======== ENTRIES PROVIDED ========

AGORA2 Escherichia coli 96 0428: Aminosugar metabolism
Organism: Escherichia coli 96 0428
18 reactions and 29 genes.

1. N-Acetylneuraminate lyase (ACNML), EC 4.1.3.3
   N-acetylneuraminate → N-acetyl-D-mannosamine + Pyruvate  (cytosol)
   Genes: (WP_000224714.1 or BE38_RS05480) or (WP_000224714.1 or BE38_RS05480)
   Rhea 23299; KEGG R01811; MetaNetX MNXR95296

2. N-Acetyl-D-Mannosamine Kinase (AMANK), EC 2.7.1.60
   N-acetyl-D-mannosamine + ATP → N-acetyl-D-mannosamine 6-phosphate(2-) + ADP + H+  (cytosol)
   Genes: WP_000209030.1 or BE38_RS05495
   Rhea 25256; KEGG R02705; MetaNetX MNXR95805

3. N-acetylmannosamine 6-phosphate epimerase (AMANAPEr), EC 5.1.3.9
   N-acetyl-D-mannosamine 6-phosphate(2-) ⇌ N-acetyl-D-glucosamine 6-phosphate(2-)  (cytosol)
   Genes: WP_001301938.1 or BE38_RS05490
   MetaNetX MNXR81674

4. Phosphoacetylglucosamine Mutase (ACGAMPM), EC 5.4.2.3
   N-acetyl-D-glucosamine 6-phosphate(2-) ⇌ N-Acetyl-D-glucosamine 1-phosphate  (cytosol)
   Genes: BE38_RS23230 or WP_000816471.1
   MetaNetX MNXR95250

5. UDP-N-Acetylglucosamine Diphosphorylase (UAGDP), EC 2.7.7.23
   N-Acetyl-D-glucosamine 1-phosphate + H+ + UTP → Diphosphate + UDP-N-acetyl-alpha-D-glucosamine(2-)  (cytosol)
   Genes: 1005410.3.4658_5_4.peg
   MetaNetX MNXR105033

6. UDP-N-acetylglucosamine 2-epimerase (UAG2E), EC 5.1.3.14
   UDP-N-acetyl-alpha-D-glucosamine(2-) ⇌ UDP-N-acetyl-D-mannosamine  (cytosol)
   Genes: BE38_RS02435
   MetaNetX MNXR55976

7. UDP-N-acetyl-D-mannosamine oxidoreductase (UACMAMO), EC 1.1.1.336
   H2O + 2 NAD+ + UDP-N-acetyl-D-mannosamine → 3 H+ + 2 NADH + UDP-N-acetyl-D-mannosaminouronate  (cytosol)
   Genes: BE38_RS02430 or WP_000006621.1
   MetaNetX MNXR55975

8. UDP-N-acetyl-D-glucosamine 2-epimerase (Hydrolysis) (UAG2EMA), EC 3.2.1.183, 5.1.3.14, 5.1.3.7
   H2O + UDP-N-acetyl-alpha-D-glucosamine(2-) ⇌ N-acetyl-D-mannosamine + H+ + UDP  (cytosol)
   Genes: BE38_RS02435
   KEGG R00414; MetaNetX MNXR105025

9. N-Acetyl-D-mannosamine 6-phosphate hydrolase (AMAPH)
   N-acetyl-D-mannosamine + phosphate ⇌ N-acetyl-D-mannosamine 6-phosphate(2-) + H2O  (cytosol)
   Genes: WP_001302045.1

10. UDP-N-Acetylglucosamine 4-Epimerase (UAG4E), EC 5.1.3.7
   UDP-N-acetyl-alpha-D-glucosamine(2-) ⇌ UDP-N-acetyl-D-galactosamine(2-)  (cytosol)
   Genes: BE38_RS19500 or (WP_001265443.1 or BE38_RS19500 or BE38_RS11495)
   MetaNetX MNXR55978

11. UDP-N-acetylglucosamine acyltransferase (UAGAAT), EC 2.3.1.129
   (R)-3-Hydroxytetradecanoyl-[acyl-carrier protein] + UDP-N-acetyl-alpha-D-glucosamine(2-) ⇌ acyl carrier protein + UDP-3-O-(3-hydroxytetradecanoyl)-N-acetylglucosamine  (cytosol)
   Genes: WP_000565963.1 or BE38_RS22280
   MetaNetX MNXR38095

12. UDP-N-acetylglucosamine 1-carboxyvinyltransferase (EC 2.5.1.7) (UAGCVT_r)
   Phosphoenolpyruvate + UDP-N-acetyl-alpha-D-glucosamine(2-) ⇌ phosphate + UDP-N-acetyl-3-O-(1-carboxyvinyl)-D-glucosamine  (cytosol)
   Genes: WP_000357265.1 or BE38_RS05630
   MetaNetX MNXR55980

13. N-Acetylglucosamine-6-Phosphate Deacetylase (AGDC), EC 3.5.1.25
   N-acetyl-D-glucosamine 6-phosphate(2-) + H2O → Acetate + D-Glucosamine 6-phosphate  (cytosol)
   Genes: WP_000271153.1 or BE38_RS03685 or WP_001301829.1
   Rhea 22939; KEGG R02059; MetaNetX MNXR95528

14. Glucosamine-6-Phosphate Deaminase (G6PDA), EC 3.5.99.6
   D-Glucosamine 6-phosphate + H2O → D-Fructose 6-phosphate + Ammonium  (cytosol)
   Genes: WP_001237072.1 or BE38_RS03680
   Rhea 12175; KEGG R00765; MetaNetX MNXR99905

15. Glutamine-Fructose-6-Phosphate Transaminase (GF6PTA), EC 2.6.1.16
   D-Fructose 6-phosphate + L-glutamine → D-Glucosamine 6-phosphate + L-glutamate  (cytosol)
   Genes: 1005410.3.4657.peg
   MetaNetX MNXR100107

16. Hexosaminidase (AHEXASE3), EC 3.2.1.52
   N,N-diacetylchitobiose + H2O ⇌ 2 N-acetyl-D-glucosamine  (cytosol)
   Genes: WP_000529292.1
   MetaNetX MNXR5635

17. UDPglucosamine 4-epimerase (G4E)
   UDP-glucosamine ⇌ UDP-galactosamine  (cytosol)
   Genes: WP_001265443.1 or BE38_RS19500 or BE38_RS11495

18. Hexokinase (D-Glucosamine:ATP) (HEX10), EC 2.7.1.1, 2.7.1.8
   ATP + D-Glucosamine → ADP + D-Glucosamine 6-phosphate + H+  (cytosol)
   Genes: BE38_RS10465 or WP_001208146.1
   Rhea 10951; KEGG R01961; MetaNetX MNXR100613
A KEGG organism pathway
Organism: Mannheimia pernigra ZY170218 (Prokaryotes > Bacteria > other Gammaproteobacteria > Mannheimia)
Only part of this genome's gene assignments is listed here.

[Interactions and regulation (reference wiring, genes placed by orthology)]
* Maltose activates malE.
* Dipeptide activates GM695_04655 [dppA].

[Genes]
* malE (GM695_05345): maltose/maltodextrin transport system substrate-binding protein [K10108]
* GM695_04655: ABC transporter substrate-binding protein [K12368]

This pathway is Bacterial chemotaxis - Mannheimia pernigra ZY170218.
KEGG pathway mann02030
Class: Cellular Processes > Cell motility

Chemotaxis is the process by which cells sense chemical gradients in their environment and then move towards more favorable conditions. In chemotaxis, events at the receptors control autophosphorylation of the CheA histidine kinase, and the phosphohistidine is the substrate for the response regulator CheY, which catalyzes the transfer of the phosphoryl group to a conserved aspartate. The resulting CheY-P can interact with the switch mechanism in the motor. This interaction causes a change in behavior, such as in direction or speed of rotation of flagella.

========

ASSIGNMENT: The response should hold exactly the lines starting at the line with "D-Glucosamine 6-phosphate + H2O" and ending at the line with "16. Hexosaminidase (AHEXASE3), EC 3.2.1.52", and no other line of the material above.

ANSWER FOR THIS EXERCISE:
   D-Glucosamine 6-phosphate + H2O → D-Fructose 6-phosphate + Ammonium  (cytosol)
   Genes: WP_001237072.1 or BE38_RS03680
   Rhea 12175; KEGG R00765; MetaNetX MNXR99905

15. Glutamine-Fructose-6-Phosphate Transaminase (GF6PTA), EC 2.6.1.16
   D-Fructose 6-phosphate + L-glutamine → D-Glucosamine 6-phosphate + L-glutamate  (cytosol)
   Genes: 1005410.3.4657.peg
   MetaNetX MNXR100107

16. Hexosaminidase (AHEXASE3), EC 3.2.1.52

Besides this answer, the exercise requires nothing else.